I felt the same way as you did until I had a little chat with my mom...I just assumed that lady boys were accepted part of society but my "aunt" had the crap beat out of her by her 6 brothers growing up in the small town of Lamphun.

They didn't want a brother that acted like a girl! Of course this is the older generation, but who can tell whether or not this still happens?

Recently the mother of one of my students called our school office to request that her daughter not sit next to another girl (a tom). It became evident she feared her daughter being gay...
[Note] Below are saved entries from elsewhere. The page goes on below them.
Organism: Mus musculus
Source: MSigDB 2026.2.Mm, Mammalian Phenotype Ontology

Members (8):
- Alg13 (asparagine-linked glycosylation 13)
- Cacng2 (calcium channel, voltage-dependent, gamma subunit 2)
- Cst3 (cystatin C)
- Dcx (doublecortin)
- Nr4a3 (nuclear receptor subfamily 4, group A, member 3)
- Plcb1 (phospholipase C, beta 1)
- Prkab1 (protein kinase, AMP-activated, beta 1 non-catalytic subunit)
- Tafa2 (TAFA chemokine like family member 2)

Gene list: MP_LOSS_OF_HIPPOCAMPAL_NEURONS
loss of neurons in the hippocampal region of the brain, commonly due to an apoptotic event
Exact source: MP:0003240
Organism: Homo sapiens
Source: Harmonizome dataset DisGeNET Gene-Disease Associations
Set type: disease
Association: gene-disease associations curated from genetic association studies
Measurement: genetic association by data aggregation from genome-wide association and other genetic association studies

Genes (53):
AHSA1 AIMP2 CABIN1 CADM1 COX8A CRK CXCL1 CXCL2 CXCL6 FCGR2A FOLH1 FTSJ1 FTSJ3 GOLGA4 GRAP2 HLA-DRB1 HSPD1 IL10 IL18 IL1B IL4 IL6 ISYNA1 ITGAL ITGB2
LEP MAPK1 MAPK14 MAPK8 MT-CO1 MT-CO2 NOS2 NOS3 NPPB NR3C2 OCLN PKD1 PLA2G1B PLB1 PMP22 POLDIP2 PRKD1 PTGS1 PTGS2 RBM45 RNF19A SELENBP1 SIGLEC14 SIGLEC9 TNF
TUBGCP2 VIM YWHAZ

Gene list: Guillain-Barre Syndrome, Familial
Link: https://www.disgenet.org/browser/0/1/0/C4083008
- EPT1 (bifunctional diacylglycerol cholinephosphotransferase/ethanolaminephosphotransferase): array technology/partial DNA sequence identification by hybridization,chromatin immunoprecipitation assay,reverse transcription pcr [Yeastract]; PMID 30073202, 21538248, 24170807, 24456840
- ERG1 (squalene monooxygenase): chromatin immunoprecipitation assay,experimental interaction detection [Yeastract]; PMID 24170807, 22057011, 30073202
- ERG20 (bifunctional (2E,6E)-farnesyl diphosphate synthase/dimethylallyltranstransferase): chromatin immunoprecipitation assay,reverse transcription pcr,tag visualisation by enzyme assay [Yeastract]; PMID 24170807, 21538248, 16034810, 30073202
- ERG27 (3-keto-steroid reductase): experimental interaction detection [Yeastract]; PMID 22057011, 24170807
- ERG3 (C-5 sterol desaturase): chromatin immunoprecipitation assay,reverse transcription pcr [Yeastract]; PMID 24170807, 21538248, 30073202
- ERG5 (C-22 sterol desaturase): chromatin immunoprecipitation assay,reverse transcription pcr [Yeastract]; PMID 24170807, 21538248, 30073202
- ERG6 (sterol 24-C-methyltransferase): chromatin immunoprecipitation assay,experimental interaction detection,reverse transcription pcr [Yeastract]; PMID 24170807, 21538248, 22057011, 30073202
- ERG7 (lanosterol synthase ERG7): experimental interaction detection [Yeastract]; PMID 22057011, 24170807
- ERG9 (bifunctional farnesyl-diphosphate farnesyltransferase/squalene synthase): tag visualisation by enzyme assay [Yeastract]; PMID 10209263, 24170807
- FAA1 (long-chain fatty acid-CoA ligase FAA1): array technology/partial DNA sequence identification by hybridization,chromatin immunoprecipitation array,chromatin immunoprecipitation assay,experimental interaction detection [Yeastract]; PMID 15343339, 20385592, 30073202, 22057011, 24170807
- FAA4 (long-chain fatty acid-CoA ligase FAA4): chromatin immunoprecipitation assay,experimental interaction detection [Yeastract]; PMID 24170807, 22057011, 30073202
- FAB1 (1-phosphatidylinositol-3-phosphate 5-kinase): chromatin immunoprecipitation assay,reverse transcription pcr [Yeastract]; PMID 24170807, 21538248, 30073202
- FAR8 (Far8p): chromatin immunoprecipitation assay,tag visualisation by enzyme assay [Yeastract]; PMID 24170807, 16034810, 30073202
- FAS1 (tetrafunctional fatty acid synthase subunit FAS1): array technology/partial DNA sequence identification by hybridization,chromatin immunoprecipitation array,chromatin immunoprecipitation assay,reverse transcription pcr [Yeastract]; PMID 12399584, 24456840, 15343339, 11713312, 30073202, 16709784 and 2 more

That said, I do think Thailand is a heck of a lot more tolerant than the US. But I don't think gays are not without being judged or teased. Especially by immature boys (and girls?) who are still getting comfortable in their own skins.

Unknown said...

Lani, thanks for sharing. I think I've been so impressed with the gay-tolerance overall here that I failed to consider the older generation. Before I wrote this, I did speak with a few Thai friends who said if there is anyone less tolerant, it may be the older generation, but they didn't know anyone personally or under 30 who was that way. It's interested to hear your stories. In my experience in schools, the children seem completely accepting and I have never witnessed any segregation. I suppose there are always exceptions.

Anonymous said...

Actually being gay isn't always accepted by Thais. Certainly not if you're in the army or a teacher. Some parents do accept, but only if their offspring produces grandchildren.
Most do not mention it to their family. A 'don't ask, don't tell' attitude exists.
It's true there's not so much of the bullying, but that doesn't mean it's totally okay in this society.

Unknown said...

Thanks for your comment. It's always interesting to hear another perspective. I suppose I was being a bit too optimistic. No society is perfect, I've just been extremely impressed coming from the world I grew up in.

Asia Pundits said...

Hi this is a great article. I was wondering if you would be interested in running it as a guest post at the site I run - www.asiapundits.com. We run a variety of posts on life in Asia and this fits the bill. If you are interested get in touch with me at asiapundits@gmail.com. We would be willing to run a bio for you and a link back to the original article. Please let me know what you think. Cheers!

Unknown said...

Great post. Even I'll have to admit that the part you said "[straight] high school boy students lay all over each other, sit on each others' laps and touch each other in ways..." is very...very true. I'm Thai and I play like that with my friends a lot. I've always thought that this is normal, this surprise me that it's not at all. I believe that current generation doesn't discriminate against gay that much, though some or many people might not like them, they still wouldn't do anything like protesting or hating them or whatsoever. Most people who are freinds with gay stay that way. Hell, most gay celebities are accepted by most people. And about what Lani said, that really depends on the parents, but for this generation itself it's not much of a problem I think. True in some areas they don't accept gay, but those areas are pretty specific about what they do like in the army.

Unknown said...

Thanks for commenting, Krit. This topic can be very sensitive, and though I was just stating my opinion, I didn't want to make assumptions or offend. It's nice to hear that your experience was in line with my observation. And what is "normal" anyway? Normal is subjective; up to each person, culture, country, etc. Acting in such a way IS normal in Thailand, and I really respect and miss that about Thailand. Thanks again for reading and responding, Krit!